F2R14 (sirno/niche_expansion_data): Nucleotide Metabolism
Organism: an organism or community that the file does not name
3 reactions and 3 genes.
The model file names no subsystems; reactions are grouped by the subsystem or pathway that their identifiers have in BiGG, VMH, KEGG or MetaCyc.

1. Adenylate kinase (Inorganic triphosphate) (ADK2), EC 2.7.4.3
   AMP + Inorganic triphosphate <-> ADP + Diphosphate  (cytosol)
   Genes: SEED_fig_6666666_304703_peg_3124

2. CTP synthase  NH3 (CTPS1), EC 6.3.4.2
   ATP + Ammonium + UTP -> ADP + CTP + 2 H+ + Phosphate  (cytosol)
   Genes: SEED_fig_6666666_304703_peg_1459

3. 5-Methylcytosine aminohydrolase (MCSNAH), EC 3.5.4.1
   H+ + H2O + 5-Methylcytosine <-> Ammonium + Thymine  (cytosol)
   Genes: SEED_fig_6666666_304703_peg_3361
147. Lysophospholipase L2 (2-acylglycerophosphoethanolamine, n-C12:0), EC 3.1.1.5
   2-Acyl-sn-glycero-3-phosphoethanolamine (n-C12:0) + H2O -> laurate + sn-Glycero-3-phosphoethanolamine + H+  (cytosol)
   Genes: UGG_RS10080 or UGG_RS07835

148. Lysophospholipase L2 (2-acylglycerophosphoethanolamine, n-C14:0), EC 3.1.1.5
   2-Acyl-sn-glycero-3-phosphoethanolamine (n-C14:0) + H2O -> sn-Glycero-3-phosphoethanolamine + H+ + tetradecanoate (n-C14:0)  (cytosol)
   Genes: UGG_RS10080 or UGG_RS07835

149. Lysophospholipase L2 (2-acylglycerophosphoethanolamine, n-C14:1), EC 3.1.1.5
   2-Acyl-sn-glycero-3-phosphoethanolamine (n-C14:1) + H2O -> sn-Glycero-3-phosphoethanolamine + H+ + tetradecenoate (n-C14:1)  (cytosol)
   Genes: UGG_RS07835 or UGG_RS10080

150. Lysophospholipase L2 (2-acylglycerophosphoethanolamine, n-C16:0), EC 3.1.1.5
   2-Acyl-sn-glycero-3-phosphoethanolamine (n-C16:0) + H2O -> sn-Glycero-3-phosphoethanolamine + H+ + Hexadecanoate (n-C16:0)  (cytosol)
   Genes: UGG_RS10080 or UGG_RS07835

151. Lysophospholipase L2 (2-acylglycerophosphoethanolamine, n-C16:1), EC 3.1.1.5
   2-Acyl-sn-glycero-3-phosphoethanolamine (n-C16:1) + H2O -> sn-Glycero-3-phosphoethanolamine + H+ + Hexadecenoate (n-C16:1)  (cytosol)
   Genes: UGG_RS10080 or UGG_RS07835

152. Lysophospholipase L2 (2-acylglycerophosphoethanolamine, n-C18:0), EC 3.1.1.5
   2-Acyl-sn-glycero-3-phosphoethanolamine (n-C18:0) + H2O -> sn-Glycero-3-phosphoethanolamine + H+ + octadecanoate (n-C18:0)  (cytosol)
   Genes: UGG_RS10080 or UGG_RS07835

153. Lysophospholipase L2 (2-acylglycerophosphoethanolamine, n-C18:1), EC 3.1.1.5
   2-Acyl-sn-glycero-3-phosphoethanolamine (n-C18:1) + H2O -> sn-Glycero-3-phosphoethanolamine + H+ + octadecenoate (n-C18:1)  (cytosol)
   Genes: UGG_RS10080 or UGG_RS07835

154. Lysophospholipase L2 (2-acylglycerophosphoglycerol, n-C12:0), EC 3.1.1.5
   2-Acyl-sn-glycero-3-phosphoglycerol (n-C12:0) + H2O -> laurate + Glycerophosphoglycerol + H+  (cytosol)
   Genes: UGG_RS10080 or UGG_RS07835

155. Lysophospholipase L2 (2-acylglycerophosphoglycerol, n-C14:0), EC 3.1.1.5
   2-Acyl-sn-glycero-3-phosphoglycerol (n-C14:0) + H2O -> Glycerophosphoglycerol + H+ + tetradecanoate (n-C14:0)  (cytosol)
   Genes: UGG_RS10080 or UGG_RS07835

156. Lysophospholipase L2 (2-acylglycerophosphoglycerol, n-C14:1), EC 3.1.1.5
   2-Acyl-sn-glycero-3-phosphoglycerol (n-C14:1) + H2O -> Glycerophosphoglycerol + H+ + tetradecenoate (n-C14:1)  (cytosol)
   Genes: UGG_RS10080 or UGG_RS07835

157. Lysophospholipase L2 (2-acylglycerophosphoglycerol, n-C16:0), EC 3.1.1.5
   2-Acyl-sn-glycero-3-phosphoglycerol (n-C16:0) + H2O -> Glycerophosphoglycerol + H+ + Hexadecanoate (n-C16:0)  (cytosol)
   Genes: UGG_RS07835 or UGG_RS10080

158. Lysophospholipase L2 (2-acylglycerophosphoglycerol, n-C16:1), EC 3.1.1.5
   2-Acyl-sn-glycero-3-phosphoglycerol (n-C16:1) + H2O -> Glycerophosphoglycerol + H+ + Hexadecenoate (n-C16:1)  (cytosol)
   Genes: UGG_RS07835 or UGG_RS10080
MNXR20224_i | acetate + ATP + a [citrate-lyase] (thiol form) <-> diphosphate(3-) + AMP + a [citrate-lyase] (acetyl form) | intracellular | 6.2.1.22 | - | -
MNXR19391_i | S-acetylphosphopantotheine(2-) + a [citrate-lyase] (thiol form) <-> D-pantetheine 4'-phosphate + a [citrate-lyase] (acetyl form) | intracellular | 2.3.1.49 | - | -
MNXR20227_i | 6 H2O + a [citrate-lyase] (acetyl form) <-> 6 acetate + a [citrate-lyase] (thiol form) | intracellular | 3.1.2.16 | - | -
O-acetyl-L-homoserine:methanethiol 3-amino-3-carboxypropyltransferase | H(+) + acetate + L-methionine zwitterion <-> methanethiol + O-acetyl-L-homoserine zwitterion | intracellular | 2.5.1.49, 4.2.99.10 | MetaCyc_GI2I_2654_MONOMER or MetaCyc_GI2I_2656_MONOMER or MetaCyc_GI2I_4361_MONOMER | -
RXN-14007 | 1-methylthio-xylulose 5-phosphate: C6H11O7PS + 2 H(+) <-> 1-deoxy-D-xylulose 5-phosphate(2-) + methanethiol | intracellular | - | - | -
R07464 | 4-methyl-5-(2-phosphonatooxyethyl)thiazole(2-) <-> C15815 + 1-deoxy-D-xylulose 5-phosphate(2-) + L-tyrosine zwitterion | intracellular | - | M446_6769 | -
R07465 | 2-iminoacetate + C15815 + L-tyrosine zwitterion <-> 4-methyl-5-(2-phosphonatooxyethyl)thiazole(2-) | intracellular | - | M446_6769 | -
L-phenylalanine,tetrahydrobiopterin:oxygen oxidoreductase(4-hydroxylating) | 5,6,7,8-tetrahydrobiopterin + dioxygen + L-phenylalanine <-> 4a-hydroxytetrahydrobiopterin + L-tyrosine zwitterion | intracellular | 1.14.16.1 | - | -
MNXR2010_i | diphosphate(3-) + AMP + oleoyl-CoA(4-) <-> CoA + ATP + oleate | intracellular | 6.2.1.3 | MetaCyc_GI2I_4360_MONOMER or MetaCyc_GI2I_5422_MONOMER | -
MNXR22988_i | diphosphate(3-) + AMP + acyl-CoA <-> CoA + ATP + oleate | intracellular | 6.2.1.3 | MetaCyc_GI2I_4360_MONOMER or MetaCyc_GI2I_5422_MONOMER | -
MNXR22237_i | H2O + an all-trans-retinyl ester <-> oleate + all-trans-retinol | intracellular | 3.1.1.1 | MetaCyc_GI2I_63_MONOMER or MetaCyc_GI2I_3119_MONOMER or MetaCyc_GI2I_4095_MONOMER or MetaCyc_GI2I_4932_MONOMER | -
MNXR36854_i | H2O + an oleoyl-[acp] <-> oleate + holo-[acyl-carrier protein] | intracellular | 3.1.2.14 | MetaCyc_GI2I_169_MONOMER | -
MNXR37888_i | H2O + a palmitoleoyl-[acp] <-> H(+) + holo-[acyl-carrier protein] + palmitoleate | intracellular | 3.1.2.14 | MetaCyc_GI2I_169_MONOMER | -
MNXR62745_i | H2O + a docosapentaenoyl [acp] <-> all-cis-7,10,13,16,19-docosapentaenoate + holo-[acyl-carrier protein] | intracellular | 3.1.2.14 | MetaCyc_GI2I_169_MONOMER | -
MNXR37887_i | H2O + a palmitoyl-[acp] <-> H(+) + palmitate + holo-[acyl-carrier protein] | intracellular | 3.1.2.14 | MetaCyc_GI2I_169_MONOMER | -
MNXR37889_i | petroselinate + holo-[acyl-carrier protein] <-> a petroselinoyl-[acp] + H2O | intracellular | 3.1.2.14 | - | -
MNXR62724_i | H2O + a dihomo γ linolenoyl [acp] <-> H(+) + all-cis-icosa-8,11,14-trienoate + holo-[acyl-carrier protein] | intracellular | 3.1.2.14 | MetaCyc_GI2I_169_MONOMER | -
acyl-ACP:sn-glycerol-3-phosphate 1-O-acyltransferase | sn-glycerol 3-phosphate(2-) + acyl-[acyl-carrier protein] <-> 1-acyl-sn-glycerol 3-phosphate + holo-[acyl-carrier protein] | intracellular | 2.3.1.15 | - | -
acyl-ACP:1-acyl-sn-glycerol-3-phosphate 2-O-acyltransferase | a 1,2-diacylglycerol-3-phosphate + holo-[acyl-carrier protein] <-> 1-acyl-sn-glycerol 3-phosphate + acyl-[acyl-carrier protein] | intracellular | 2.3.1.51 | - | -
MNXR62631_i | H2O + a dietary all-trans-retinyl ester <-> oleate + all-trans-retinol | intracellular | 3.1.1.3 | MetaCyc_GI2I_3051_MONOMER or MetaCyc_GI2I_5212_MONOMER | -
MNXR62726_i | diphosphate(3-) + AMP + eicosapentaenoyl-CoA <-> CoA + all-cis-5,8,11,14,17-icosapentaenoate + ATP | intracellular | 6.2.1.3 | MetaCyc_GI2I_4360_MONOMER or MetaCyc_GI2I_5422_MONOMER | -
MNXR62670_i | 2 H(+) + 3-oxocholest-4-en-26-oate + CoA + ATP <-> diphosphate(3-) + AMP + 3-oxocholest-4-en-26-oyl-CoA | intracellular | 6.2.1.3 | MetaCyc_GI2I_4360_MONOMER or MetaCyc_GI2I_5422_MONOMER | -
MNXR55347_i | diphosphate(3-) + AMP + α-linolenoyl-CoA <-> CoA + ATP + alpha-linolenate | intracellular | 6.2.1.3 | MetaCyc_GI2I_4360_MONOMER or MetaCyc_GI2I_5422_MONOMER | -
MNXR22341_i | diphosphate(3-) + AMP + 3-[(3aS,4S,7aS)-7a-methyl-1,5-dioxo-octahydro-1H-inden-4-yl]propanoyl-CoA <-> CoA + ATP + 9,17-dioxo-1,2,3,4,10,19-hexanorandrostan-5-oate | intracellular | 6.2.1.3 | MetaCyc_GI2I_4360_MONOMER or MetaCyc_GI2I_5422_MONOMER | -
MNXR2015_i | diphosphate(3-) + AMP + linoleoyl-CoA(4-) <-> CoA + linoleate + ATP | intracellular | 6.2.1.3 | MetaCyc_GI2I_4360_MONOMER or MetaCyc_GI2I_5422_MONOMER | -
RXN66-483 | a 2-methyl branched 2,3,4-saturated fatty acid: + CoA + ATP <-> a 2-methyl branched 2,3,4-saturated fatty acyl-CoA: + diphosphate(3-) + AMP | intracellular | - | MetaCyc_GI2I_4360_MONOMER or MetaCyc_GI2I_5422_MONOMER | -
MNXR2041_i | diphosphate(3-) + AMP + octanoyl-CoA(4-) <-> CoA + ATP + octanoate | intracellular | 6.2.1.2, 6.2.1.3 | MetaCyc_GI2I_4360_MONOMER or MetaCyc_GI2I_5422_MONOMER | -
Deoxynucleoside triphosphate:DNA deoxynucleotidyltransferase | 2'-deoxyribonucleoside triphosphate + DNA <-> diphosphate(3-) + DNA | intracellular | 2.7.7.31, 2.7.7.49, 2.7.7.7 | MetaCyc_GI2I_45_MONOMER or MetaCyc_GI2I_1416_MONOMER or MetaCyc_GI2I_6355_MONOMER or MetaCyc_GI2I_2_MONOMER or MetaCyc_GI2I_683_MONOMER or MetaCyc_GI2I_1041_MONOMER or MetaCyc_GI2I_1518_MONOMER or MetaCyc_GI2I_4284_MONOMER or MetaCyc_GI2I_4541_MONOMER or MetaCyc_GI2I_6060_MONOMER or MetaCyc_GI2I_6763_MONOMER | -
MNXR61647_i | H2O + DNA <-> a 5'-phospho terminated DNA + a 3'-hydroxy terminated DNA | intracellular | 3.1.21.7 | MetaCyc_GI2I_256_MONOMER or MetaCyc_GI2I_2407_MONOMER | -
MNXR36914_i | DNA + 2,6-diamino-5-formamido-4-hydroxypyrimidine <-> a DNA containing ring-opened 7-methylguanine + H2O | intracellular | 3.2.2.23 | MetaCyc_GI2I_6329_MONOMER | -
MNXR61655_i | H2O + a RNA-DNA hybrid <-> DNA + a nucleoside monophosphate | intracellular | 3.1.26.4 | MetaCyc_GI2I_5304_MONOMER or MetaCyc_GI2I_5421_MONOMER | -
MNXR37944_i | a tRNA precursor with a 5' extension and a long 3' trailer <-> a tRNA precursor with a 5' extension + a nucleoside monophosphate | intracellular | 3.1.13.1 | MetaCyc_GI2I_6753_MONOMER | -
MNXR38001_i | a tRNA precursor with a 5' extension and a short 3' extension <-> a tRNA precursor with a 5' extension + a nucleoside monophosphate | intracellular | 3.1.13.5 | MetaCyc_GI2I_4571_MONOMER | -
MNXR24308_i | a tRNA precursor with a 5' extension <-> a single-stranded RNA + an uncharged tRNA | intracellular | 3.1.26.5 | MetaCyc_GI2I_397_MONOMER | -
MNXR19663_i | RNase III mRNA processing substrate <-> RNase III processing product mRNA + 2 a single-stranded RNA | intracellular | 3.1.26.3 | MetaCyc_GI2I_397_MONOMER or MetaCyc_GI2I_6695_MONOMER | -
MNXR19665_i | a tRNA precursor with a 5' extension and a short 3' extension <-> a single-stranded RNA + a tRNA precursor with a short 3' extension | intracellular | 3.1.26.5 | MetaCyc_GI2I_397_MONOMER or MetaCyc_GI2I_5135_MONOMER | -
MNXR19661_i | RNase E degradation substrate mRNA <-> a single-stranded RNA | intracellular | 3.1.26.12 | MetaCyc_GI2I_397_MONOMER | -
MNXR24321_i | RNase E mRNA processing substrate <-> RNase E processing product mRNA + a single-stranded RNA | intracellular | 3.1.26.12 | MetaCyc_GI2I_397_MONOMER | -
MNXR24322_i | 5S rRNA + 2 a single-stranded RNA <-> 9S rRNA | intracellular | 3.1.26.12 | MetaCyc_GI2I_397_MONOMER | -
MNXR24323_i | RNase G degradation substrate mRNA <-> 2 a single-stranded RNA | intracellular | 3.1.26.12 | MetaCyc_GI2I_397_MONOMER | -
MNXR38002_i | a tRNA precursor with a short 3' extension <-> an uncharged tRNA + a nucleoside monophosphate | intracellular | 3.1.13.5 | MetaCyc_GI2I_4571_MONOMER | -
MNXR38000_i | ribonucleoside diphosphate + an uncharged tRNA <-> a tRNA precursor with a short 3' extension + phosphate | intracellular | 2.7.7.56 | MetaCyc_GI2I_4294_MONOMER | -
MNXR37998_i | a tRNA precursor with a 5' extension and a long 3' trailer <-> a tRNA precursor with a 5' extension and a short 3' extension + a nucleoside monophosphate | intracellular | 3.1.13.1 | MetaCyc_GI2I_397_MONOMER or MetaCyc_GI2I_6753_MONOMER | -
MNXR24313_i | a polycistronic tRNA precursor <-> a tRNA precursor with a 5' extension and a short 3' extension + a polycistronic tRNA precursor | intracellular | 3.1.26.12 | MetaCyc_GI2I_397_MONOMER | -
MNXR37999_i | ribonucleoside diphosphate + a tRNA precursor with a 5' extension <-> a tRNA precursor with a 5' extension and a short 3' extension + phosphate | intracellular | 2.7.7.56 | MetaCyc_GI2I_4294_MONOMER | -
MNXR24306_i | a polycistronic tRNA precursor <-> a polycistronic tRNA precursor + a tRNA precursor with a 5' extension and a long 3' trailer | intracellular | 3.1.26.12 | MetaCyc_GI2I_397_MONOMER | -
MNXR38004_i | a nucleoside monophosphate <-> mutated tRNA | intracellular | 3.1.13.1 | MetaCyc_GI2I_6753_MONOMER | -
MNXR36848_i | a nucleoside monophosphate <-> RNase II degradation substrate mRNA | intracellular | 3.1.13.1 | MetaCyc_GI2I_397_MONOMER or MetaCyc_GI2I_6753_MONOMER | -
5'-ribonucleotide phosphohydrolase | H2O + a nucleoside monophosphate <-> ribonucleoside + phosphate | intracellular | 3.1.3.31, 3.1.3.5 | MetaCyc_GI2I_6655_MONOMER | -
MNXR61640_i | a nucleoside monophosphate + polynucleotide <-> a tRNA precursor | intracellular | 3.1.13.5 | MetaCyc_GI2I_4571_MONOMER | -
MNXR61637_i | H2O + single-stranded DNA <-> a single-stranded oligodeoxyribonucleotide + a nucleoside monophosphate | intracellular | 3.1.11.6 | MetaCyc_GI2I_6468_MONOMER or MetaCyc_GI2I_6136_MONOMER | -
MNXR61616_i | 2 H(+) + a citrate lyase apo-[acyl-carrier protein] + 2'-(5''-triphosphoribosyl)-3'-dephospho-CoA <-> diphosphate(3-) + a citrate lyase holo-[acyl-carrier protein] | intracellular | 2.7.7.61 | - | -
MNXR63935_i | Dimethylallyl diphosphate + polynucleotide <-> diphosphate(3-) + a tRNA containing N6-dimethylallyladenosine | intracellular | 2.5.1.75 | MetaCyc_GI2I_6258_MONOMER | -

****************

Action item
Go through the listing above and write out exactly the lines starting with the one holding "2-Acyl-sn-glycero-3-phosphoethanolamine (n-C16:0) +" and running through the one holding "151. Lysophospholipase L2", ends included, and no others.

Answer below
   2-Acyl-sn-glycero-3-phosphoethanolamine (n-C16:0) + H2O -> sn-Glycero-3-phosphoethanolamine + H+ + Hexadecanoate (n-C16:0)  (cytosol)
   Genes: UGG_RS10080 or UGG_RS07835

151. Lysophospholipase L2 (2-acylglycerophosphoethanolamine, n-C16:1), EC 3.1.1.5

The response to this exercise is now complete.